Other life that had been dormant arose from hibernation in biblical quantities.
"Years
two and three, I started calling myself the Grub Man," says Kevin, who
adopted the strategy of sieving the soil to make it looser. "I'd get up to
150 big, disgusting grubs every time I'd sieve."
At first he
and Allison threw the grubs away.
"But
then we got the idea to put them out in trash can lids and feed the
birds," Allison says, grinning.
The garden
took off. The number of raised beds grew to 17, and today the no-nonsense
constructions are spilling over with tomato plants.
Everywhere in
the garden, the distinctive, spicy scent of tomato leaf loiters in the air. The
plants are supported by handmade cages, crafted from heavy-gauge mesh fencing
material that rises as high as 8 feet.
"Some of
these tomatoes want to grow that high. Last year we had a 'Carmello' get to 27
feet," Allison says, referring to a terrific heirloom. "Up and down
the cage it went. And it was some of the best fruit we had."
Push aside
the bougainvillea cuttings sewn into the beds to keep pesky cats away, and you
can feel just how dry the soil feels.
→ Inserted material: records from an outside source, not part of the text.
# References for The Human Immunodeficiency Virus Type I, HIV-1 (Retrovirdiac) Vpu Channel (Vpu-C) Family (TC 1.A.40)

Becker, C.F.W., M. Oblatt-Montal, G.G. Kochendoerfer, and M. Montal. (2004). Chemical synthesis and single channel properties of tetrameric and pentameric TASPs (template-assembled synthetic proteins) derived from the transmembrane domain of HIV virus protein u (Vpu). J. Biol. Chem. 279: 17483-17489.
Bolduan, S., J. Votteler, V. Lodermeyer, T. Greiner, H. Koppensteiner, M. Schindler, G. Thiel, and U. Schubert. (2011). Ion channel activity of HIV-1 Vpu is dispensable for counteraction of CD317. Virology 416: 75-85.
Fischer, W.B. and H.J. Hsu. (2011). Viral channel forming proteins - modeling the target. Biochim. Biophys. Acta. 1808: 561-571.
Fischer, W.B. and M.S. Sansom. (2002). Viral ion channels: structure and function. Biochim. Biophys. Acta 1561: 27-45.
Fischer, W.B., Y.T. Wang, C. Schindler, and C.P. Chen. (2012). Mechanism of function of viral channel proteins and implications for drug development. Int Rev Cell Mol Biol 294: 259-321.
González, M.E. (2015). Vpu Protein: The Viroporin Encoded by HIV-1. Viruses 7: 4352-4368.
Greiner, T., S. Bolduan, B. Hertel, C. Groß, K. Hamacher, U. Schubert, A. Moroni, and G. Thiel. (2016). Ion Channel Activity of Vpu Proteins Is Conserved throughout Evolution of HIV-1 and SIV. Viruses 8:.
Grin I., Hartmann MD., Sauer G., Hernandez Alvarez B., Schutz M., Wagner S., Madlung J., Macek B., Felipe-Lopez A., Hensel M., Lupas A. and Linke D. (2014). A trimeric lipoprotein assists in trimeric autotransporter biogenesis in enterobacteria. J Biol Chem. 289(11):7388-98.
Hsu, K., J. Seharaseyon, P. Dong, S. Bour, and E. Marbán. (2004). Mutual functional destruction of HIB-1 Vpu and host TASK-1 channel. Mol. Cell 14: 259-267.
Khan, N. and J.D. Geiger. (2021). Role of Viral Protein U (Vpu) in HIV-1 Infection and Pathogenesis. Viruses 13:.
Lemaitre, V., R. Ali, C.G. Kim, A. Watts, and W.B. Fischer. (2004). Interaction of amiloride and one of its derivatives with Vpu from HIV-1: a molecular dynamics simulation. FEBS Lett. 563: 75-81.
Li, L.H., H.J. Hsu, and W.B. Fischer. (2013). Qualitative computational bioanalytics: Assembly of viral channel-forming peptides around mono and divalent ions. Biochem. Biophys. Res. Commun. 442: 85-91.
Lin, M.H., C.P. Chen, and W.B. Fischer. (2016). Patch formation of a viral channel forming protein within a lipid membrane - Vpu of HIV-1. Mol Biosyst 12: 1118-1127.
Lu, J.X., S. Sharpe, R. Ghirlando, W.M. Yau, and R. Tycko. (2010). Oligomerization state and supramolecular structure of the HIV-1 Vpu protein transmembrane segment in phospholipid bilayers. Protein. Sci. 19: 1877-1896.
Majeed, S., O. Adetuyi, P.P. Borbat, M. Majharul Islam, O. Ishola, B. Zhao, and E.R. Georgieva. (2023). Insights into the oligomeric structure of the HIV-1 Vpu protein. J Struct Biol 215: 107943.
Marrero, J., G. Auling, O. Coto, and D.H. Nies. (2007). High-level resistance to cobalt and nickel but probably no transenvelope efflux: Metal resistance in the Cuban Serratia marcescens strain C-1. Microb Ecol 53: 123-133.
Mehnert, T., Y.H. Lam, P.J. Judge, A. Routh, D. Fischer, A. Watts, and W.B. Fischer. (2007). Towards a mechanism of function of the viral ion channel Vpu from HIV-1. J Biomol Struct Dyn 24: 589-596.
Padhi, S., N. Khan, S. Jameel, and U.D. Priyakumar. (2013). Molecular Dynamics Simulations Reveal the HIV-1 Vpu Transmembrane Protein to Form Stable Pentamers. PLoS One 8: e79779.
Padhi, S., R.R. Burri, S. Jameel, and U.D. Priyakumar. (2014). Atomistic detailed mechanism and weak cation-conducting activity of HIV-1 Vpu revealed by free energy calculations. PLoS One 9: e112983.
Römer, W., Y.H. Lam, D. Fischer, A. Watts, W.B. Fischer, P. Göring, R.B. Wehrspohn, U. Gösele, and C. Steinem. (2004). Channel activity of a viral transmembrane peptide in micro-BLMs: Vpu(1-32) from HIV-1. J. Am. Chem. Soc. 126: 16267-16274.
Scott, C. and S. Griffin. (2015). Viroporins: structure, function and potential as antiviral targets. J Gen Virol 96: 2000-2027.
Sharma, M., C. Li, D.D. Busath, H.X. Zhou, and T.A. Cross. (2011). Drug sensitivity, drug-resistant mutations, and structures of three conductance domains of viral porins. Biochim. Biophys. Acta. 1808: 538-546.
Stoneham, C.A., R. Singh, X. Jia, Y. Xiong, and J. Guatelli. (2017). Endocytic activity of HIV-1 Vpu: Phosphoserine-dependent interactions with clathrin adaptors. Traffic 18: 545-561.
Wang, Y., S.H. Park, Y. Tian, and S.J. Opella. (2013). Impact of histidine residues on the transmembrane helices of viroporins. Mol. Membr. Biol. 30: 360-369.
Pathway figure: Schematic description of the MSR
Paper: Mapping the crossroads of immune activation and cellular stress response pathways. Nuno Cláudio, et al. EMBO J. 2013 May 2;32(9):1214-1224. PMC3642686, Figure 4
Possible Homo sapiens genes, matched automatically to the figure's text: TRAF2, EIF2A, XBP1, IRF3, IRF7, IRF5, ATF4

Caption: Schematic description of the MSR. During the MSR, microbes- and virus-associated molecular patterns (e.g., LPS) are sensed directly or indirectly by different receptors, such as Toll-like-receptors (TLRs), Rig I-like receptors (RLRs) or the dsRNA-sensing kinase (PKR), which through complex signalling cascades, involving the TRIF adaptor and different TRAF ubiquitin ligase, leads to the nuclear translocation of NFkB or IRF-3, and subsequent IFN-I and inflammatory cytokines transcription. Microbial detection leads also to GADD34 expression, which, however, in this context has little effect on controlling global translation, while participates in the regulation of cytokine production both at the translational and transcriptional level. During the MSR, XBP1 splicing levels varies greatly according to cell models and microbe stimulus used; however, a striking distinctive feature of this pathway is the translational inhibition of CHOP synthesis, together with enhanced level of eIF2α de-phosphorylation, GADD34 and expression. GADD34, ATF4 and XBP1 are likely to favour the expression of cytokines through the targeting of yet undefined partners at the translational, signal transduction and transcriptional level. Cross-talks between the UPR and MSR clearly exist, and the direct activation of the TRAF2 or RIDD pathway by IRE1 and subsequent inflammatory cytokines transcription could be an example of those commonalities.
# Hexadecenoyl-[acyl-carrier protein]
KEGG compound C16520
Also called: (9Z)-Hexadec-9-enoyl-[acyl-carrier protein]

## Properties
Formula: C16H29OSR

## Reactions
Hexadecanoyl-[acp] + 2 Reduced ferredoxin + Oxygen + 2 H+ <=> Hexadecenoyl-[acyl-carrier protein] + 2 Oxidized ferredoxin + 2 H2O (R08161, EC 1.14.19.2)
Hexadecenoyl-[acyl-carrier protein] + H2O <=> Acyl-carrier protein + (9Z)-Hexadecenoic acid (R08162, EC 3.1.2.14)
Hexadecenoyl-[acyl-carrier protein] + KDO2-lipid IVA <=> (9Z)-Hexadec-9-enoyl-KDO2-lipid IV(A) + Acyl-carrier protein (R10906, EC 2.3.1.242)

## Pathways
Fatty acid biosynthesis (map00061)
Metabolic pathways (map01100)

## Classification
Lipids > FA  Fatty acyls > FA07 Fatty esters > FA0706 Fatty acyl ACPs

## Comment
Generic compound in reaction hierarchy

## Cross-references
PubChem: 51090849
ChEBI: 80547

The Melansons water deeply just once per
week, and the plants seem just fine.
Their
fertilizer of choice: John & Bob's Soil Optimizer.
"There's
other really good fertilizer out there, and we've tried a ton of them, but they
require mixing and multiple applications," Kevin says. "We're
lazy."
FOR help with
their harvest, the couple has brought a veritable advisory board of tomato
aficionados into their lives. Steve Goto, one of the Southland's primary
growers of heirloom and hybrid tomatoes, is on their speed dial.
Allison, now
certified through the University of California's master gardener program,
spends January through March starting seedlings for Jimmy Williams, known
citywide for the eclectic vegetable transplants that he sells at the Hollywood
Farmers Market.
Kevin spends
his spare time hunting for seeds that neither Goto nor Williams has heard of.
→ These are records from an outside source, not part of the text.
3 reactions in ModelSEED biochemistry, ordered through shared intermediates.

1. NADH + O2 + 2 H+ + m-Cresotic acid => H2O + NAD + CO2 + 4-Methylcatechol
  salicylate,NADH:oxygen oxidoreductase (1-hydroxylating,decarboxylating), rxn04748; EC 1.14.13.1
2. NADH + O2 + 2 H+ + 5-methylsalicylate => H2O + NAD + CO2 + 4-Methylcatechol
  5-methylsalicylate hydroxylase, rxn20843; EC 1.14.13.1
3. NADH + O2 + 2 H+ + 2,4-dihydroxybenzoate => H2O + NAD + CO2 + 4-Methylcatechol
  4-methylsalicylate hydroxylase, rxn45096

The MetaCyc pathway above is methylsalicylate degradation.
Classes: Aromatic Compound Degradation; Degradation/Utilization/Assimilation
# NXN
Organism: Homo sapiens
Identifier: Q6DKJ4
Protein name: Nucleoredoxin

Regulation collected from pathway and interaction resources:
1. AR (Androgen receptor) regulates transcription of NXN [HTRIdb; PMID 20610535]
2. Binding partners, no direction known: DVL1 [SPIKE; PMID 16604061]

Intercellular roles and location: intracellular
Curated chemical-gene interactions, Comparative Toxicogenomics Database
Organism: Homo sapiens

The compound binds to protein:
- ADRA1B, ADRA1D (PMID 8183249)
- ADRA1A (PMID 21544540)

Interactions in context:
- the compound inhibits the reaction [Prazosin binds to ADRA1A protein] (PMID 8196478)

Compound: alfuzosin (MeSH C047638)
# HMO1 regulon

Organism: Candida albicans SC5314
Source: YEASTRACT+
Targets: 942 genes: 942 with DNA binding evidence, 0 with expression evidence, 0 with both
Sign: positive means that the factor raises the gene's expression

Chip-on-chip (direct evidence; Lavoie 2010, PMID 20231876). Strain SC5314. Condition: Control. Genes bound (942):
AAT1, ACB1, ACS1, ADAEC, ADH5, ADK1, ADP1, AGT1, AGE2, AGO1, AHP2, ALD6, ALT1, AMS1, APE3, APM4, APT1, ARF3, ARG2, ARG83, ARP4, ARP8, ASF1, ATM1, ATO1,
ATO10, ATO2, ATO9, AUR1, AVT4, AXL1, AXL2, BAT22, BBC1, BCR1, BGL2, BMT4, BMT7, BNI1, BNI4, BOI2, BUB3, BUD14, BUD2, BUL1, C1_00090W_A, C1_00210C_A, C1_00540C_A, C1_00760W_A, C1_00830W_A,
TRI1, C1_01130W_A, GAC1, C1_01150C_A, C1_01710W_A, C1_01840C_A, C1_01850C_A, C1_01950C_A, C1_02320C_A, C1_02330C_A, C1_02370C_A, C1_02380C_A, C1_02430C_A, C1_02440C_A, C1_02450C_A, C1_02850W_A, C1_02970W_A, C1_03140W_A, C1_03370W_A, C1_03460C_A, C1_03470C_A, C1_03870C_A, C1_03880C_A, IFD1, C1_04180W_A,
C1_04580C_A, C1_04600C_A, C1_04780C_A, C1_04960C_A, C1_04970W_A, C1_04990C_A, C1_05010C_A, C1_05150C_A, C1_05160C_A, C1_05180C_A, C1_05540C_A, C1_05890W_A, C1_05900W_A, C1_06000W_A, SKY1, C1_06250W_A, C1_06400C_A, C1_06410W_A, C1_06420C_A, C1_06430C_A, C1_06440C_A, C1_06980C_A, C1_07040C_A, RTT102, C1_07100C_A,
C1_07160C_A, C1_07210C_A, C1_07220W_A, C1_07780W_A, OSH2, C1_08340C_A, YPK1, C1_08780W_A, C1_09000W_A, MNN47, C1_09840C_A, CUB1, C1_10190W_A, C1_10310W_A, C1_10320W_A, C1_10350C_A, C1_10360C_A, C1_10440W_A, C1_10510W_A, C1_10520W_A, C1_11080W_A, C1_11250W_A, C1_11270W_A, C1_11320C_A, C1_11740W_A,
C1_11850W_A, C1_12350W_A, C1_12430W_A, C1_12740W_A, C1_12800W_A, C1_12830C_A, C1_12840W_A, C1_12860C_A, C1_12900W_A, C1_12920C_A, C1_13130C_A, C2_01190C_A, C2_01220W_A, C2_01240C_A, C2_01250W_A, NRI1, C2_01420C_A, C2_01740C_A, C2_01750C_A, C2_01760C_A, C2_01930C_A, C2_02020W_A, C2_02550C_A, C2_03020C_A, C2_03210W_A,
C2_03340W_A, C2_03500W_A, C2_04620W_A, C2_04670W_A, C2_04740C_A, C2_04750W_A, C2_05380W_A, C2_05590C_A, C2_05640W_A, C2_05750W_A, C2_05770W_A, C2_06430C_A, C2_06520C_A, C2_06530W_A, SKY2, C2_06620W_A, C2_06740W_A, C2_06800C_A, C2_07740W_A, C2_07860W_A, C2_08380C_A, C2_08390W_A, C2_08420W_A, C2_08510W_A, C2_08530C_A,
C2_08580W_A, C2_08620W_A, C2_08700C_A, C2_08910C_A, C2_08920W_A, C2_09070C_A, C2_09110C_A, C2_09180W_A, C2_09240C_A, C2_09510C_A, C2_09570C_A, C2_09590C_A, C2_09600C_A, C2_09670C_A, C2_09680W_A, C2_09810C_A, C2_09820W_A, C2_09960W_A, C2_10010C_A, C2_10020C_A, C2_10060C_A, C2_10070W_A, C2_10120W_A, C2_10130W_A, UBP8,
ECS1, C2_10160W_A, MET32, C2_10330C_A, C2_10470C_A, C3_00150W_A, C3_00730W_A, C3_00790W_A, C3_01150C_A, C3_01180C_A, C3_01190C_A, C3_01540W_A, C3_01560W_A, C3_01590W_A, C3_01680C_A, C3_01690W_A, C3_01940C_A, C3_01950C_A, PSP2, C3_02180C_A, C3_02260C_A, YSY6, C3_02620C_A, C3_02630C_A, C3_02660W_A,
C3_02710W_A, C3_02720W_A, C3_02790W_A, NSG2, C3_03130C_A, MSL5, C3_03370C_A, C3_03380W_A, C3_03410C_A, C3_03430C_A, C3_03460C_A, C3_03620C_A, C3_03780W_A, C3_03860W_A, QCR6, C3_04230W_A, C3_04410C_A, C3_04420W_A, C3_04590W_A, NUS1, C3_05250C_A, C3_05410W_A, RTK1, C3_05450C_A, C3_05460W_A,
C3_05660C_A, C3_05750C_A, C3_05760W_A, C3_05900W_A, C3_06140W_A, C3_06290W_A, C3_06610W_A, C3_06670C_A, C3_06680C_A, C3_06700C_A, C3_06710W_A, C3_06800C_A, C3_06810W_A, IML3, DRS2, C3_07280C_A, C3_07290W_A, C3_07430W_A, C3_07490W_A, C4_00470C_A, C4_00700C_A, C4_00710W_A, C4_00730C_A, C4_00740W_A, C4_00750C_A,
C4_00950C_A, C4_01280C_A, C4_01290W_A, C4_01300W_A, C4_01470W_A, C4_01930C_A, C4_02260C_A, C4_02400C_A, C4_02420C_A, C4_02430W_A, C4_03050C_A, DNF3, C4_03170W_A, C4_03290W_A, C4_03320W_A, C4_03750C_A, C4_03760W_A, C4_03810W_A, C4_03830W_A, C4_03880W_A, C4_03990C_A, C4_04180C_A, SAK1, C4_04660C_A, C4_04670C_A,
C4_04800W_A, C4_05080C_A, C4_05310W_A, C4_05340W_A, C4_05350W_A, C4_05390W_A, C4_05400C_A, C4_05440C_A, C4_05590W_A, C4_05850C_A, C4_05860W_A, C4_05870C_A, C4_06140C_A, C4_06150C_A, C4_06280C_A, C4_06370C_A, SYF1, C4_06420W_A, C4_06850C_A, C4_06860C_A, C4_07220C_A, C5_00040C_A, C5_00390C_A, C5_00400C_A, C5_00510W_A,
C5_00600C_A, C5_00750C_A, C5_00760W_A, C5_00780C_A, C5_00850C_A, C5_01090C_A, C5_01110W_A, C5_01260W_A, C5_01900C_A, C5_02280C_A, OPY1, SRG1, C5_02510C_A, C5_02520W_A, C5_02660C_A, C5_02780W_A, C5_03120W_A, C5_03140C_A, C5_03150W_A, C5_03210C_A, C5_03260C_A, C5_03470C_A, C5_03480C_A, C5_03690W_A, C5_03880C_A,
CSU52, C5_03920C_A, C5_03930C_A, C5_04140W_A, C5_04300C_A, C5_04310W_A, C5_04410C_A, C5_04420W_A, C5_04940W_A, C5_05060C_A, C5_05180W_A, C5_05440C_A, C6_00290W_A, C6_00490W_A, C6_00700C_A, C6_00710W_A, C6_00800C_A, C6_00810C_A, C6_00890W_A, C6_00930C_A, C6_00940C_A, C6_01450C_A, C6_01460C_A, C6_01520W_A, C6_01550C_A,
C6_01590W_A, C6_01750C_A, C6_01780C_A, SLM2, C6_02150C_A, C6_02160W_A, C6_02330W_A, C6_02660C_A, C6_02680W_A, C6_02810C_A, C6_02980C_A, C6_02990W_A, C6_03150C_A, C6_03240W_A, C6_03360C_A, C6_03370W_A, C6_03550C_A, C6_03780C_A, C6_03800C_A, PHO80, C6_03950C_A, C6_03960W_A, C6_03990C_A, C6_04080W_A, C6_04100W_A,
C6_04190C_A, C6_04230W_A, C6_04280W_A, C6_04300W_A, C7_00760C_A, C7_00770W_A, C7_00920C_A, MSC3, C7_01100C_A, C7_01130C_A, C7_01150W_A, C7_01380W_A, C7_01390W_A, C7_01500W_A, C7_01510W_A, C7_01690W_A, C7_01700W_A, C7_01910C_A, C7_01940C_A, C7_01950W_A, C7_02130W_A, C7_02220C_A, C7_02280W_A, C7_02290W_A, C7_02480W_A,
LSM4, C7_02660C_A, C7_02670W_A, C7_02850W_A, C7_03260C_A, C7_03310W_A, C7_03410C_A, C7_03460W_A, C7_03470W_A, C7_03480W_A, C7_03780C_A, C7_03850W_A, C7_03860W_A, C7_04210C_A, C7_04310C_A, CAN1, CAN3, CAS4, CBF1, CCC1, CCE1, CCN1, CCT2, CCT7, CDC27,
CDC28, CDC34, CDC39, CDC45, CDL1, CDR11, CEK1, CHO1, CHS7, CHS8, CHT2, CHT4, CIRT4B, CIS2, CLB2, CLN3, COI1, CRH12, CR_00010C_A, CR_00040C_A, CR_00280C_A, CR_00290W_A, CR_00310C_A, CR_00380W_A, CR_00420W_A,
CR_00880W_A, CR_01250C_A, CR_01280C_A, CR_01510C_A, CR_02030C_A, CR_02380C_A, CR_02390W_A, CR_02670C_A, CR_02680W_A, CR_02690W_A, CR_02700W_A, CR_03220C_A, CR_03230W_A, CR_03780C_A, CR_03930C_A, CR_04310C_A, CR_04330W_A, CR_04500C_A, CR_05500C_A, CR_05680C_A, MDM36, CR_05760C_A, CR_05770W_A, CR_05970C_A, CR_06040W_A,
CR_06060W_A, CR_06070W_A, CR_06380C_A, CR_06450W_A, CR_06500C_A, CR_06770C_A, CR_07140C_A, CR_07500W_A, CR_07540C_A, CR_07640C_A, CR_07680C_A, CR_07690W_A, CR_07780W_A, CR_07840C_A, CR_07850W_A, CR_07870W_A, CR_07910C_A, CR_07920W_A, CR_08260C_A, CR_08480C_A, CR_09230C_A, CR_09240C_A, CR_09330C_A, UBC7, CR_09390C_A,
CR_09410W_A, CR_09560C_A, CR_09570W_A, CR_09700W_A, CTA7, CTA9, CTF1, CTM1, CTP1, CUE5, CUP1, CUP9, CWH43, CYC1, CYP1, DAK2, DAL4, DAL52, DBR1, DCW1, DHH1, DJP1, DOG1, DOT1, DPP3,
DSE1, DUR4, ECM21, ECM22, ECM25, EFG1, ELA1, EMP24, ERG11, ERG25, ERG26, ERG3, ERG5, ERG6, ERG9, EXO1, FAA21, FAV1, FCY21, FEN1, FEN12, FET31, FET33, FGR18, FGR23,
FGR27, FGR29, FGR3, FGR37, FGR38, FGR47, FGR6-1, FGR6-10, FGR6-3, FGR6-4, FKH2, FMO1, FMP27, FOL1, FOX3, FTR2, FUN31, FUR4, GAL1, GAP2, GAP5, GAP6, GAT1, GCA1, GCF1,
GCN5, GCS1, GDB1, GFA1, GGA2, GIG1, GIS2, GIT1, GLC3, GLC7, GLK1, GLK4, GLN1, GLX3, GLY1, GOR1, GPD1, GPH1, GPM2, GPR1, GPX2, GRE2, GRE3, GRP2, GSC1,
GSY1, GTR1, GTT11, GUT2, GYP2, HAP41, HBR2, HEM13, HEM3, HEM4, HGT1, HGT14, HGT17, HGT4, HGT5, HHF22, HHT2, HMS1, HNM1, HOF1, HOL4, HOM3, HOS2, HRQ2, HSL1,
HSM3, HSP60, HSP70, HSP90, HST7, HTA2, HXK2, HYM1, HYR1, HYS2, IDP2, IFF4, IFF8, IFF9, IFG3, IFH1, IHD2, ILV2, IML2, IMP2, INN1, INO2, IPK1, IPK2, IPL1,
IPP1, IPT1, KCH1, KEX2, KGD2, KIC1, KIS2, KNS1, KRE1, KRE62, KRE9, KTR4, LAP41, LIG4, LIP8, LKH1, LSC1, LSC2, LSP1, LYS1, LYS142, LYS144, LYS4, MAF1, MAK32,
MAL31, MCM1, MCU1, MDH1-3, MDL2, MDM34, MEP1, MET28, MEU1, MHP1, MIG1, MMS22, MNN12, MON2, MP65, MRP7, MRPS9, MRS4, MSB2, MSI3, MSN5, MSS4, MSW1, MUM2, MYO1,
MYO5, NAM7, NAP1, NCP1, NDE1, NRG1, NRM1, NUP84, OLE1, OP4, OPT1, OPT6, ORM1, OSM1, OSM2, OYE23, PAM16, PAM18, PCL2, PCL5, PDC11, PDE1, PDE2, PDI1, PDR16,
PEP8, PET127, PET9, PEX1, PEX11, PEX17, PEX7, PFK1, PFY1, PGA11, PGA15, PGA23, PGA30, PGA54, PGA56, PGA58, PGA59, PGA62, PGM2, PHA2, PHM5, PHO23, PHO89, PHR1, PHR2,
PIN4, PLB3, PMA1, PMC1, POS5, POX1, PPG1, PPH21, PRD1, PRI2, PRO2, PSF1, PTC4, PTC6, PTC8, PTK2, PTP2, PTP3, PTR22, PUF3, RAD23, RAD54, RAD57, RAD7, RAT1,
RAV2, RBK1, RBT4, RBT7, RCA1, RCH1, REG1, RGT1, RHB1, RHD1, RHO2, RIM15, RLP24, RMT2, RNH35, RNR22, ROB1, ROT1, RPC31, RPD31, RPF1, RPG1A, RPL11, RPL17B, RPL3,
RPN1, RPS14B, RPS8A, RPT6, RRS1, RSN1, RSP5, RTA2, RTA3, RTF1, RTS1, RTT109, RVS162, RXT3, SAM51, SAP10, SAP9, SCS7, SDS24, SEC12, SEC14, SES1, SET3, SFU1, SGE1,
SHA3, SIM1, SIR2, SIT1, SLC1, SMC3, SMT3, SNF5, SNG3, SOD6, SOK1, SOL1, SOL3, SOU2, SPE2, SPR3, SPT6, SRB8, SRR1, SSD1, SSH1, SSK1, SSO2, STE13, STE23,
STF2, STP1, STP4, STV1, SUN41, SUR2, SUR7, SUT1, SWD1, SWD2, SWE1, SWI4, SWR1, SYN8, SYS3, TAF145, TEF2, TEF4, TGL99, TIF4631, TLO1, TOP1, TOS1, TPI1, TPO3,
TPO4, TPS2, TRM1, TRM12, TRR1, TRS20, TRX1, TRY3, TRY5, TSC11, TSC2, TSR1, UBA2, UCF1, UGA6, UGP1, URA3, URA7, VAC8, VAN1, VAS1, VCX1, VID21, VPS36, WOR2,
WOR3, WSC1, WSC2, YOX1, YPS7, YTH1, YWP1, ZCF10, ZCF13, ZCF18, ZCF21, ZCF23, ZCF31, ZCF6, ZDS1, ZPR1, ZWF1

Systematic name: CR_05670C_A
Product: Hmo1p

Last year he found one called 'Krasnodar Titans,' an heirloom with large red
fruit.
But
professional growers aren't the only ones filling their pots. At an anniversary
dinner at Napa Rose in Anaheim, a waiter told them the restaurant's general
manager had grown dozens of different types of fruit for the heirloom tomato
salad. The couple countered, saying they were growing 80 varieties.
Soon, Michael
Jordan ("the one who can't jump," Kevin says) appeared at their
table, and the trio fell into tales of tomato madness. Had they tried 'Lucky
Cross'? How'd they like 'Noire Charbonneuse'? What's the story with
'Kilimanjaro'?
On subsequent
visits, the three talked about tomatoes until the restaurant closed while the
staff waited patiently by the door.
LAST fall
Jordan gave the Melansons a 'Copia,' a yellow tomato speckled with red
throughout. It's an enormous 2 1/2 -pound fruit that satisfies many of the
Melansons' requirements for what constitutes a perfect tomato: big, beautiful
and delicious.
On their
annual Thanksgiving drive to Yosemite, Kevin brought the 'Copia' with him into
an In-N-Out. People stared. One woman asked, "Is that a pumpkin?"
Kevin took
out his tomato knife and began cutting quarter-inch slices for people to try.
"Everybody had these huge grins on," he says.
"It was so fun to see people trying and loving something they'd never had
before."
Of course,
while they were eating, Allison says, she was busy saving the seeds in a napkin
-- "so I could start them in January."